Los vi ufanos vestidos de zombis, de superhéroes y hasta de seres comunes y corrientes. Me refiero a mis amigos y conocidos, claro, embebidos en el papel que nos han puesto a representar los países desarrollados en el ordenamiento económico de los países del tercer mundo.
Se alistaban para la soberbia borrachera de la noche del 31 de octubre, la famosa noche de los niños, el día de las brujas, la fiesta de los muertos, el clímax del comercio de bebidas, comidas, dulces y atracos, tan propios de lo que llaman el sano esparcimiento de los ciudadanos.
Es la ratificación de nuestra sumisión no sólo económica, sino también ideológica y cultural a las potencias mundiales. Ellas fueron las que un día crearon el consumismo y la globalización y nos volvieron consumidores compulsivos no sólo de bienes materiales sino también de ideas y conceptos con los cuales se ha transformado nuestra vida.
Como el Halloween, jolgorio con el cual le hemos mamado gallo al más allá, al terror por los muertos y a los aquelarres de las brujas y aceptamos la superficialidad de la vida, donde la mayoría de la población camina como zombi mientras los dueños del futuro engordan sus arcas y deciden lo que hay que hacer con nuestro mundo.

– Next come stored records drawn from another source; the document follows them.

Ubiquinone biosynthesis, prokaryotes, chorismate (+ polyprenyl-PP) => ubiquinol (module M00117, complete in this genome):
Step 1: Chorismate <=> 4-Hydroxybenzoate. 4-Hydroxybenzoate + Pyruvate <=> Chorismate (R01302, EC 4.1.3.40). Catalysed by chorismate lyase: A6E01_12615.
Step 2: 4-Hydroxybenzoate + all-trans-Polyprenyl diphosphate <=> 4-Hydroxy-3-polyprenylbenzoate. all-trans-Polyprenyl diphosphate + 4-Hydroxybenzoate <=> 4-Hydroxy-3-polyprenylbenzoate + Diphosphate (R05000, EC 2.5.1.39). Catalysed by 4-hydroxybenzoate polyprenyltransferase: A6E01_12610.
Step 3: 4-Hydroxy-3-polyprenylbenzoate <=> 2-Polyprenylphenol. 2-Polyprenylphenol + CO2 <=> 4-Hydroxy-3-polyprenylbenzoate (R04985, EC 4.1.1.98). Catalysed by 4-hydroxy-3-polyprenylbenzoate decarboxylase: A6E01_12790; flavin prenyltransferase: A6E01_01485.
Step 4: 2-Polyprenylphenol <=> 2-Polyprenyl-6-hydroxyphenol. 2-Polyprenylphenol + NADPH + H+ + Oxygen <=> 2-Polyprenyl-6-hydroxyphenol + NADP+ + H2O (R08768, EC 1.14.13.240). Catalysed by 2-polyprenylphenol 6-hydroxylase: A6E01_10960.
Step 5: 2-Polyprenyl-6-hydroxyphenol <=> 2-Polyprenyl-6-methoxyphenol. 2-Polyprenyl-6-hydroxyphenol + S-Adenosyl-L-methionine <=> 2-Polyprenyl-6-methoxyphenol + S-Adenosyl-L-homocysteine (R08769, EC 2.1.1.222). Catalysed by 2-polyprenyl-6-hydroxyphenyl methylase / 3-demethylubiquinone-9 3-methyltransferase: A6E01_07090.
Step 6: 2-Polyprenyl-6-methoxyphenol <=> 2-Methoxy-6-all-trans-polyprenyl-1,4-benzoquinol. 2-Polyprenyl-6-methoxyphenol + Oxygen <=> 2-Methoxy-6-all-trans-polyprenyl-1,4-benzoquinol + H2O (R12658, EC 1.14.13.-). Catalysed by 2-octaprenyl-6-methoxyphenol hydroxylase: A6E01_10965.
Step 7: 2-Methoxy-6-all-trans-polyprenyl-1,4-benzoquinol <=> 5-Methoxy-2-methyl-3-(all-trans-polyprenyl)benzene-1,4-diol. S-Adenosyl-L-methionine + 2-Methoxy-6-all-trans-polyprenyl-1,4-benzoquinol <=> S-Adenosyl-L-homocysteine + 5-Methoxy-2-methyl-3-(all-trans-polyprenyl)benzene-1,4-diol (R09737, EC 2.1.1.201). Catalysed by demethylmenaquinone methyltransferase / 2-methoxy-6-polyprenyl-1,4-benzoquinol methylase: A6E01_00565.
Step 8: 5-Methoxy-2-methyl-3-(all-trans-polyprenyl)benzene-1,4-diol <=> 3-Demethylubiquinol. 5-Methoxy-2-methyl-3-(all-trans-polyprenyl)benzene-1,4-diol + Reduced acceptor + Oxygen <=> 3-Demethylubiquinol + Acceptor + H2O (R12067, EC 1.14.99.60). Catalysed by 3-demethoxyubiquinol 3-hydroxylase: ubiF (A6E01_03365).
Step 9: 3-Demethylubiquinol <=> Ubiquinol. S-Adenosyl-L-methionine + 3-Demethylubiquinol <=> S-Adenosyl-L-homocysteine + Ubiquinol (R12657, EC 2.1.1.64). Catalysed by 2-polyprenyl-6-hydroxyphenyl methylase / 3-demethylubiquinone-9 3-methyltransferase: A6E01_07090.

Ubiquinone biosynthesis, O2-independent, prokaryotes, chorismate (+ polyprenyl-PP) => ubiquinol (module M00989, complete in this genome):
Step 1: Chorismate <=> 4-Hydroxybenzoate. Reaction R01302 (A6E01_12615), as in step 1 of module M00117.
Step 2: 4-Hydroxybenzoate + all-trans-Polyprenyl diphosphate <=> 4-Hydroxy-3-polyprenylbenzoate. Reaction R05000 (A6E01_12610), as in step 2 of module M00117.
Step 3: 4-Hydroxy-3-polyprenylbenzoate <=> 2-Polyprenylphenol. Reaction R04985 (A6E01_12790, A6E01_01485), as in step 3 of module M00117.
Step 4: 2-Polyprenylphenol <=> 2-Polyprenyl-6-hydroxyphenol. 2-Polyprenylphenol + Prephenate + Acceptor <=> 2-Polyprenyl-6-hydroxyphenol + Phenylpyruvate + CO2 + Reduced acceptor (R13439, EC 1.97.1.15). Catalysed by 2-(all-trans-polyprenyl)phenol 6-hydroxylase (prephenate) UbiU: A6E01_02750; 2-(all-trans-polyprenyl)phenol 6-hydroxylase (prephenate) UbiV: A6E01_02745.
Step 5: 2-Polyprenyl-6-hydroxyphenol <=> 2-Polyprenyl-6-methoxyphenol. Reaction R08769 (A6E01_07090), as in step 5 of module M00117.
Step 6: 2-Polyprenyl-6-methoxyphenol <=> 2-Methoxy-6-all-trans-polyprenyl-1,4-benzoquinol. 2-Polyprenyl-6-methoxyphenol + Prephenate + Acceptor <=> 2-Methoxy-6-all-trans-polyprenyl-1,4-benzoquinol + Phenylpyruvate + CO2 + Reduced acceptor (R13440, EC 1.97.1.15). Catalysed by 2-(all-trans-polyprenyl)phenol 6-hydroxylase (prephenate) UbiU: A6E01_02750; 2-(all-trans-polyprenyl)phenol 6-hydroxylase (prephenate) UbiV: A6E01_02745.
Step 7: 2-Methoxy-6-all-trans-polyprenyl-1,4-benzoquinol <=> 5-Methoxy-2-methyl-3-(all-trans-polyprenyl)benzene-1,4-diol. Reaction R09737 (A6E01_00565), as in step 7 of module M00117.
Step 8: 5-Methoxy-2-methyl-3-(all-trans-polyprenyl)benzene-1,4-diol <=> 3-Demethylubiquinol. 5-Methoxy-2-methyl-3-(all-trans-polyprenyl)benzene-1,4-diol + Prephenate + Acceptor <=> 3-Demethylubiquinol + Phenylpyruvate + CO2 + Reduced acceptor (R13441, EC 1.97.1.15). Catalysed by 2-(all-trans-polyprenyl)phenol 6-hydroxylase (prephenate) UbiU: A6E01_02750; 2-(all-trans-polyprenyl)phenol 6-hydroxylase (prephenate) UbiV: A6E01_02745.
Step 9: 3-Demethylubiquinol <=> Ubiquinol. Reaction R12657 (A6E01_07090), as in step 9 of module M00117.

Shikimate pathway, phosphoenolpyruvate + erythrose-4P => chorismate (module M00022, complete in this genome):
Step 1: Phosphoenolpyruvate + D-Erythrose 4-phosphate <=> 2-Dehydro-3-deoxy-D-arabino-heptonate 7-phosphate. Phosphoenolpyruvate + D-Erythrose 4-phosphate + H2O <=> 2-Dehydro-3-deoxy-D-arabino-heptonate 7-phosphate + Orthophosphate (R01826, EC 2.5.1.54). Catalysed by 3-deoxy-7-phosphoheptulonate synthase: A6E01_02405, A6E01_06695, A6E01_13200.
Step 2: 2-Dehydro-3-deoxy-D-arabino-heptonate 7-phosphate <=> 3-Dehydroquinate. 2-Dehydro-3-deoxy-D-arabino-heptonate 7-phosphate <=> 3-Dehydroquinate + Orthophosphate (R03083, EC 4.2.3.4). Catalysed by 3-dehydroquinate synthase: A6E01_01095.
Step 3: 3-Dehydroquinate <=> 3-Dehydroshikimate. 3-Dehydroquinate <=> 3-Dehydroshikimate + H2O (R03084, EC 4.2.1.10). Catalysed by 3-dehydroquinate dehydratase II: A6E01_12225.
Step 4: 3-Dehydroshikimate <=> Shikimate. Shikimate + NADP+ <=> 3-Dehydroshikimate + NADPH + H+ (R02413, EC 1.1.1.25). Catalysed by shikimate dehydrogenase: A6E01_00260.
Step 5: Shikimate <=> Shikimate 3-phosphate. ATP + Shikimate <=> ADP + Shikimate 3-phosphate (R02412, EC 2.7.1.71). Catalysed by shikimate kinase: A6E01_01090.
Step 6: Shikimate 3-phosphate <=> 5-O-(1-Carboxyvinyl)-3-phosphoshikimate. Phosphoenolpyruvate + Shikimate 3-phosphate <=> Orthophosphate + 5-O-(1-Carboxyvinyl)-3-phosphoshikimate (R03460, EC 2.5.1.19). Catalysed by 3-phosphoshikimate 1-carboxyvinyltransferase: A6E01_05235.
Step 7: 5-O-(1-Carboxyvinyl)-3-phosphoshikimate <=> Chorismate. 5-O-(1-Carboxyvinyl)-3-phosphoshikimate <=> Chorismate + Orthophosphate (R01714, EC 4.2.3.5). Catalysed by chorismate synthase: A6E01_08540.

Tryptophan biosynthesis, chorismate => tryptophan (module M00023, complete in this genome):
Step 1: Chorismate <=> Anthranilate. Chorismate + Ammonia <=> Anthranilate + Pyruvate + H2O (R00985, EC 4.1.3.27). Catalysed by anthranilate synthase component I: A6E01_05645; anthranilate synthase component II: A6E01_05640. Alternatively: Chorismate + L-Glutamine <=> Anthranilate + Pyruvate + L-Glutamate (R00986, EC 4.1.3.27). Catalysed by anthranilate synthase component I: A6E01_05645; anthranilate synthase component II: A6E01_05640.
Step 2: Anthranilate <=> N-(5-Phospho-D-ribosyl)anthranilate. N-(5-Phospho-D-ribosyl)anthranilate + Diphosphate <=> Anthranilate + 5-Phospho-alpha-D-ribose 1-diphosphate (R01073, EC 2.4.2.18). Catalysed by anthranilate phosphoribosyltransferase: A6E01_05635.
Step 3: N-(5-Phospho-D-ribosyl)anthranilate <=> 1-(2-Carboxyphenylamino)-1-deoxy-D-ribulose 5-phosphate (R03509, EC 5.3.1.24). Catalysed by indole-3-glycerol phosphate synthase / phosphoribosylanthranilate isomerase: A6E01_05630.
Step 4: 1-(2-Carboxyphenylamino)-1-deoxy-D-ribulose 5-phosphate <=> Indoleglycerol phosphate. 1-(2-Carboxyphenylamino)-1-deoxy-D-ribulose 5-phosphate <=> Indoleglycerol phosphate + CO2 + H2O (R03508, EC 4.1.1.48). Catalysed by indole-3-glycerol phosphate synthase / phosphoribosylanthranilate isomerase: A6E01_05630.
Step 5: Indoleglycerol phosphate <=> L-Tryptophan. L-Serine + Indoleglycerol phosphate <=> L-Tryptophan + D-Glyceraldehyde 3-phosphate + H2O (R02722, EC 4.2.1.20). Catalysed by tryptophan synthase alpha chain: A6E01_05620; tryptophan synthase beta chain: A6E01_05625.

Glyoxylate cycle (module M00012, complete in this genome):
Step 1: Acetyl-CoA + Oxaloacetate <=> Citrate. Citrate + CoA <=> Acetyl-CoA + H2O + Oxaloacetate (R00351, EC 2.3.3.1, 2.3.3.5). Catalysed by citrate synthase: A6E01_09235; 2-methylcitrate synthase: A6E01_07420.
Step 2: Citrate <=> cis-Aconitate. Citrate <=> cis-Aconitate + H2O (R01325, EC 4.2.1.3). Catalysed by aconitate hydratase 2 / 2-methylisocitrate dehydratase: A6E01_10525.
Step 3: cis-Aconitate <=> Isocitrate. Isocitrate <=> cis-Aconitate + H2O (R01900, EC 4.2.1.3). Catalysed by aconitate hydratase 2 / 2-methylisocitrate dehydratase: A6E01_10525.
Step 4: Isocitrate <=> Glyoxylate. Isocitrate <=> Succinate + Glyoxylate (R00479, EC 4.1.3.1). Catalysed by isocitrate/methylisocitrate lyase: A6E01_15375.
Step 5: Acetyl-CoA + Glyoxylate <=> (S)-Malate. (S)-Malate + CoA <=> Acetyl-CoA + H2O + Glyoxylate (R00472, EC 2.3.3.9). Catalysed by malate synthase: A6E01_15370.
Step 6: (S)-Malate <=> Oxaloacetate. (S)-Malate + NAD+ <=> Oxaloacetate + NADH + H+ (R00342, EC 1.1.1.37). Catalysed by malate dehydrogenase: A6E01_01530.

Threonine biosynthesis, aspartate => homoserine => threonine (module M00018, complete in this genome):
Step 1: L-Aspartate <=> 4-Phospho-L-aspartate. ATP + L-Aspartate <=> ADP + 4-Phospho-L-aspartate (R00480, EC 2.7.2.4). Catalysed by aspartate kinase: A6E01_10780, A6E01_11645; bifunctional aspartokinase / homoserine dehydrogenase 1: A6E01_02220; bifunctional aspartokinase / homoserine dehydrogenase 2: A6E01_01000.
Step 2: 4-Phospho-L-aspartate <=> L-Aspartate 4-semialdehyde. L-Aspartate 4-semialdehyde + Orthophosphate + NADP+ <=> 4-Phospho-L-aspartate + NADPH + H+ (R02291, EC 1.2.1.11). Catalysed by aspartate-semialdehyde dehydrogenase: A6E01_04045, A6E01_08495.
Step 3: L-Aspartate 4-semialdehyde <=> L-Homoserine. L-Homoserine + NAD+ <=> L-Aspartate 4-semialdehyde + NADH + H+ (R01773, EC 1.1.1.3). Catalysed by bifunctional aspartokinase / homoserine dehydrogenase 1: A6E01_02220; bifunctional aspartokinase / homoserine dehydrogenase 2: A6E01_01000. Alternatively: L-Homoserine + NADP+ <=> L-Aspartate 4-semialdehyde + NADPH + H+ (R01775, EC 1.1.1.3). Catalysed by bifunctional aspartokinase / homoserine dehydrogenase 1: A6E01_02220; bifunctional aspartokinase / homoserine dehydrogenase 2: A6E01_01000.
Step 4: L-Homoserine <=> O-Phospho-L-homoserine. ATP + L-Homoserine <=> ADP + O-Phospho-L-homoserine (R01771, EC 2.7.1.39). Catalysed by homoserine kinase: A6E01_02225.
Step 5: O-Phospho-L-homoserine <=> L-Threonine. O-Phospho-L-homoserine + H2O <=> L-Threonine + Orthophosphate (R01466, EC 4.2.3.1). Catalysed by threonine synthase: A6E01_02230.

De esta manera se está echando tierra a la identificación con un entorno que cada día se desdibuja más por el socorrido discurso de ser ciudadanos del mundo.
Y así como copiamos costumbres, destruimos la vida.
La noche del sábado sentí que no reconocía la ciudad. Era un mundo ajeno el que recorrí con mi hijo, su esposa y mi nieto en búsqueda de un lugar para degustar una buena cena. Ninguno de los cuatro nos habíamos pintado nada pero nos tocó soportar el monumental trancón que produjeron princesas semidesnudas, piratas borrachos, zombis más muertos que vivos y una horda de ladrones prestos al menor descuido de cada transeúnte de la fiesta más estúpida que celebran con el pretexto de ensalzar el día de los muertos.
No nos pintamos nada porque no sentimos identificación con esa fiesta. Tampoco obsequiamos caramelos.
Y claro, uno se siente desarraigado de su cultura. Y tiene que aceptar, en aras de la convivencia y la tolerancia, la hipócrita alegría de una noche que pocos saben lo que significa en términos culturales, más allá de invertir en disfraces, pintura corporal, licores para buscar el más allá y dulces para una niñez que, sin culpa, es arrastrada al desconocimiento de su propia identidad.
Y ahora viene Navidad, otro exabrupto donde ya casi no nace el Niño sino se dilapida en cosas superfluas el esfuerzo de un año de trabajo al amparo de un viejo barrigón.